▶ _What needs to be done_: Your answer must consist of every line from the data below that includes the word "regulated".

Data records
_ _ _ _
Organism: Homo sapiens
Source: Enrichr library Sciplex Drug Perturbation Signatures 2025
Set type: genes differentially expressed after treatment with a drug or compound
Resource: https://jaspar.elixir.no/

Up-regulated or higher (500):
MBD5, POFUT3, RPL15, MBNL2, SBNO1, CUL2, VIRMA, CDK19, RPL37, ESYT2, SDHB, SLC38A2, DHX29, FAM178B, KLHL8, UBC, SCFD1, RANBP10, DST, INTS12, ZYG11B, CLCN3, RPL11, DYNC2I1, LPIN2,
TACC3, SEMA3A, SCYL3, CBX3, FRYL, RPL27A, LRCH3, CRLF3, PPIG, SENP6, AHCYL1, TNFAIP8, SLC33A1, HEATR1, EHMT2, SRSF4, BRCA1, MARK2, APPBP2, TBCE, MOK, COMT, RNGTT, GCC2, FAM13A,
MRNIP, EXTL2, ACTN4, SMCHD1, OXR1, PSMF1, FGFR1OP2, NBEAL1, ZER1, FBXO28, VIM, STXBP3, DCAF7, PTH2R, ARL15, NF1, PRRC2B, CEP57, ZCCHC7, TRIM37, MAP4K3, GSE1, CCDC88A, PIGU, PLD3,
KIF1B, CENPF, INPP4B, DDB1, MRPS18C, UBE4B, CD81, NCAPD2, RPS6KC1, PKN1, SNX25, GFOD1, TKT, ANAPC1, P2RX1, MSMO1, HDAC8, RPL14, VPS8, OXSR1, FN1, VPS54, IMMT, HNRNPD, STX5,
TOP2A, MICAL2, PDE3B, NSD3, TNKS, IGF2R, HELZ, PKM, PRKCA, ARHGEF6, BORCS5, HIBCH, GOLM2, GPRC5A, NUFIP2, DNM2, MMADHC, CMC4, BCLAF1, RPS12, CBFB, FLNB, ERBIN, XRCC6, SORBS1,
ATP6V1C1, ZGRF1, GSR, EYS, CORO1C, EYA3, ZC3HAV1, CNST, CTSD, CHD4, WSB1, SYNGAP1, BSDC1, DOCK8, PDIA4, BCAS1, RAD51B, DDX6, CEP350, MICU1, PPIB, IGSF1, PPP3CA, TUBD1, ZSCAN9,
RICTOR, MSH3, NFAT5, KPNA6, CDC42BPB, PCDH9, PAXBP1, MPG, ZEB2, ZKSCAN1, P4HA1, CCDC174, PNISR, BAZ1B, MARK3, ABHD12, SEPTIN6, GDA, ZNF43, JUP, ATM, ASPM, SQLE, ARHGEF2, RPL8,
CSTF3, TFRC, ZNF326, NSUN6, NEMP1, PKD1, AGAP1, NT5C3A, SREBF2, CCDC91, CPSF1, DLG5, DPY19L3, PPP3CC, BCAS3, DLK1, CHPT1, RPLP2, PLA2G12A, SEPTIN11, KLHL20, MAN2B1, PRKCI, YBX3, MOV10,
FHOD1, RPS11, EVL, CUX1, LAMP2, KIAA1958, PRAME, SLC25A17, PTPN12, SPAG9, RAP1A, RSL24D1, LOC112694756, TFDP2, FAM184A, RPL23A, ADAM10, QSER1, LPGAT1, VPS72, ESCO1, THOC1, CDC14A, ANKRD28, ARID1A,
WDHD1, DNAH14, PRKRIP1, STK24, RCSD1, DEPDC1B, KDM5B, DENND5A, GAB2, RBFOX2, PHLPP1, MYO1D, SEC31A, MICAL3, EXO1, IWS1, HYCC1, SLC25A36, SEC24C, RPS8, PEAK1, USP54, DNA2, SESN2, SMG5,
TMSB10, UBE2D2, PIK3CG, KDM3B, LAMP1, NUDT3, DOT1L, INTS7, IL1R1, COMMD1, SFPQ, GATA2, KCMF1, SUZ12, DIAPH3, FANCA, LNPK, MFGE8, SCN9A, OSBP, ZC3H6, ATP2A3, GTF3C1, FBXO11, XRRA1,
RPL35A, ST7L, METTL14, NDUFAF2, LDB2, RSL1D1, CAND1, ANKS1A, B3GALNT2, MAD1L1, CORO7-PAM16, SNX14, SORCS1, HERC1, EHBP1L1, ZBTB20, NDUFAF6, TET1, ELF4, AQR, RBM14-RBM4, CLNS1A, MFSD11, MAP2K1, KIF13A,
FAM174B, HS3ST3A1, LCLAT1, IL23R, LMBR1, NCOR1, RIOK3, CDH12, ATRX, CTDSPL2, RNF13, MCPH1, ARPC2, ANXA11, PARVB, RPS5, WEE1, ASH1L, CAMKMT, DSCAM, NUP160, RDX, TCF12, NFIA, OGA,
DPY19L1, GNS, STRBP, NCOA1, KRT8, ARPC3, BID, RPL36A, TEC, TMEM161B, SRPK2, PCCA, SMARCA2, LYSMD3, SLC39A14, PIP5K1B, HECTD1, PPM1G, BRIP1, CNOT6, FAM193A, UBE4A, STAG2, RFX2, POLR3A,
HP1BP3, CPQ, MYO18B, CTBP2, ABO, RNF138, SH3BGRL3, CUL3, SMPD4, RLF, DENND4A, PARN, GPBP1, DMD, GPC5, USP6NL, ROBO2, NUSAP1, SCMH1, SLC2A3, MEF2C, N4BP2L2, MAN1A1, INPP5B, UBE2L3,
LRP1B, PTCD3, MSI2, CMSS1, CMIP, ATP6V0D1, PTGES2, GDE1, SEC63, FOXO3, NSMCE2, CEMIP2, SCLT1, APTX, CCNG1, ZNF609, TPX2, UBR3, G2E3, LMNA, MYOM1, HUWE1, OGFR, RABGAP1L, CSDE1,
RBM28, AMBRA1, KMT2C, SUPT6H, IPO9, DSG2, SIK3, MIB1, KDM6A, SLC30A7, RPS6, CLEC16A, ST3GAL2, ZNF100, BMPR1A, PPP1R13L, WDR26, ITGB1, NCAPG2, TTC28, PPM1D, KCNH2, TRIT1, PLEC, SND1,
PSMB7, EEF2K, P4HB, SAE1, TTC17, FLNC, SLC25A1, IMPA1, DEK, PTBP3, IGF1R, BCAP29, RHAG, SLC25A33, LRPPRC, RPL23, TBC1D5, ARPC4-TTLL3, GPATCH8, BAZ1A, ACAP3, NUCKS1, ATP1B3, SUMF1, SLC39A11,
RAPGEF2, SORT1, SULF2, NUP107, ATL2, TCF7L2, NECTIN2, STIP1, PROS1, BABAM2, ABCA8, SIL1, GLYR1, DARS1, BCL2L1, RPS21, ARPP19, RAB1A, CNTNAP2, ACBD3, BNIP3L, PABPC1, PDSS2, ECE1, SNAP29,
EPB41, IARS2, NLK, SLC10A7, AKAP12, TRPS1, TCF20, TNRC18, GABRG3, CENPP, PDPR, ZNF207, PHACTR4, CD46, MCM7, HDGFL3, BTRC, AKIRIN1, CSNK1A1, GLB1, SUGP2, LRRC41, CAP1, TOR1AIP2, TNRC6B

Down-regulated or lower (500):
ABCC4, ABL1, ACACA, ACADM, ACOD1, ADAMTS3, AFF1, AGPAT3, AGPAT5, AHI1, AK1, ALDH1A2, ALG5, ANK3, ANKRD11, ANKRD17, ANO10, ANP32B, ANXA7, AOPEP, APRT, ARHGAP18, ARHGAP21, ASAP1, ASF1B,
ATF6, ATP13A3, ATP5MC1, ATP5PB, ATXN2, AUNIP, B4GALT5, BACH2, BCAT1, BCL6, BCR, BDP1, BICD1, BLM, BLTP2, BLTP3A, BLTP3B, BLVRB, BRAF, BZW2, CAPZB, CASS4, CBFA2T2, CBFA2T3, CCAR1,
CCDC138, CCDC66, CCNY, CDC42BPA, CDC5L, CDCP1, CDK8, CDR2, CELF1, CENPC, CENPE, CENPK, CEP152, CEP170, CEP85, CEP85L, CFLAR, CHD7, CHD9, CHST11, CKAP5, CLASP1, CLASP2, CLIC4, CLINT1,
CMPK1, CMTM4, CNOT10, COASY, COLGALT2, COMMD10, COP1, CORO2A, COX5B, COX6A1, CPEB1, CPNE8, CSE1L, CUL1, CWC27, CYRIB, CYTH3, DAAM1, DAXX, DCHS2, DDX46, DDX56, DHX15, DHX9, DIAPH1,
DIP2B, DKC1, DLG1, DNAJB6, DNAJC11, DNAJC2, DOCK11, DRC8, DSTYK, DTNBP1, E2F3, ECD, ECHDC1, ECPAS, EEA1, EEF1D, EHBP1, EIF1AX, EIF2B3, EIF2S3, EIF3E, EIF3M, EIF4EBP2, ELP2, ELP4,
EML4, ENO1, ENOSF1, ENPP3, ENSA, EPRS1, ERP44, ESD, ETF1, EXOC4, EXT1, FAF1, FAM171A1, FAR1, FASTKD1, FBXO17, FBXW7, FDFT1, FGF13, FKBP8, FLNA, FLVCR1, FNBP4, FOXK1, FSCN1,
FTO, FUS, GANAB, GAPDH, GART, GEMIN5, GFM2, GFPT1, GGT7, GHITM, GLG1, GOLGA4, GOLGB1, GORASP2, GSK3B, GSPT1, H2AC6, HAUS6, HBE1, HBG2, HBZ, HECTD4, HIBADH, HIP1, HLTF,
HMGA1, HMGCS1, HNRNPA3, HNRNPF, HNRNPU, HNRNPUL1, HOOK3, HPCAL1, HSP90AB1, HSP90B1, HSPB1, IGF2BP2, IGF2BP3, IKZF1, IMMP2L, ING3, INO80, INTS8, IPO5, ITPRIP, JAK2, JARID2, KANSL1, KAT6A, KCTD11,
KDELR1, KHDRBS1, KIF14, KIF18B, KIF20B, KIF21A, KIF2C, KLHDC10, KMT2A, KMT5B, KPNA1, KRIT1, L2HGDH, LARP4B, LARS1, LBR, LDLR, LIMD1, LTBP4, MACC1, MACF1, MACROD1, MAML2, MAN2A1, MAP2K2,
MAP3K5, MAP4, MAP4K5, MCAM, MCM9, MDN1, MED12, MED13L, MED15, METAP1, MGAT5, MKI67, MKNK2, MLEC, MMS22L, MPC1, MPHOSPH9, MROH1, MRPL1, MRTO4, MSN, MTCL1, MTHFD1L, MTHFR, MTPN,
MYADM, MYCBP2, MYDGF, NAA25, NAP1L1, NCAM2, NCKAP1, NCR3LG1, NDC1, NF2, NFATC2IP, NFATC3, NFE2L1, NFIB, NFYC, NIBAN1, NKTR, NMNAT1, NMU, NOL8, NPM1, NR2C2, NR3C1, NR6A1, NRDC,
NUMB, NUP214, NUP93, NUP98, OPA3, PAFAH1B1, PANK2, PCSK6, PDLIM5, PDXDC1, PDXK, PFKFB3, PHGDH, PIAS1, PIBF1, PIGG, PIK3R1, PIP4K2A, PIP5K1C, PITRM1, PKP4, PLCL1, PLEKHM2, PLOD1, PMS1,
PNPT1, POGZ, POLK, POLR1A, POT1, PPARD, PPARGC1B, PPIP5K2, PPM1F, PPM1H, PPP2R2A, PPP2R5A, PPP2R5E, PPP4R3A, PRKAR1B, PRKAR2B, PRKCB, PRKCSH, PRMT3, PROC, PRRC2A, PSME4, PSPC1, PTBP2, PTK2,
PTMA, PTPRC, PUM3, PUS7, QKI, RAB10, RAB11FIP1, RAB27A, RAB27B, RABEPK, RAD21, RAN, RANBP2, RANBP9, RAP1B, RBBP8, RBM15, RC3H1, RELN, REPS1, REV3L, RFC2, RFX7, RHBDD1, RHD,
RHOA, RHOT1, RIPOR3, RNF111, RNF217, ROCK2, RPL19, RPL7, RPL7L1, RPS3, RPSA, RRP1B, RTN4, RUVBL2, SACK1D, SAMSN1, SCAND3, SCAP, SCARB1, SCD, SCFD2, SEC13, SENP5, SEPTIN7, SEPTIN9,
SERBP1, SERF2, SETD5, SFSWAP, SFTPA2, SGMS1, SH2B3, SHLD1, SHLD2, SKAP2, SLAIN2, SLC20A2, SLC25A21, SLC25A3, SLC25A37, SLC35F2, SLC6A6, SLC7A11, SLF2, SLMAP, SMAD3, SMARCC1, SMIM44, SMOC2, SNX17,
SNX3, SON, SOS1, SOX6, SP3, SPATS2L, SPTA1, SRBD1, SREK1, SRMS, SRRM2, SSB, ST6GAL1, ST8SIA6, STAU1, STK40, STRN3, STXBP1, SUMO2, SUPT3H, SUSD6, TAB2, TAF15, TANGO6, TBL1XR1,
TCF25, TERF2, TEX10, TFCP2, TFDP1, TFPI, TGFBR3, TGOLN2, THOC2, TIMP1, TMC6, TMEM108, TMEM116, TMEM168, TMEM181, TMEM33, TMEM50B, TMEM65, TNFRSF10A, TNPO2, TOMM70, TPR, TRAP1, TRAPPC10, TRAPPC8,
TSG101, TSLIG3B, TTC21B, TTC7B, TULP4, TXN2, TXNIP, UBA6, UBE2E1, UBE2G2, UBE2K, UBE3A, UBP1, UBR4, UFD1, UQCRH, USP14, USP15, USP25, USP32, USP33, USP48, VAPA, VKORC1L1, VMP1,
VPS13D, VTI1A, VWA8, WDFY2, WDR36, WWC2, WWOX, XIAP, XPO5, XPOT, XRCC5, YDJC, YES1, YME1L1, YWHAE, ZBTB11, ZC3H4, ZDHHC14, ZFC3H1, ZFR, ZMPSTE24, ZNF146, ZNF791, ZYG11A, ZZZ3

Set: K562 BMS-754807 1ΜM 24H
_ _ _ _
▶ _Answer area_:
Up-regulated or higher (500):
Down-regulated or lower (500):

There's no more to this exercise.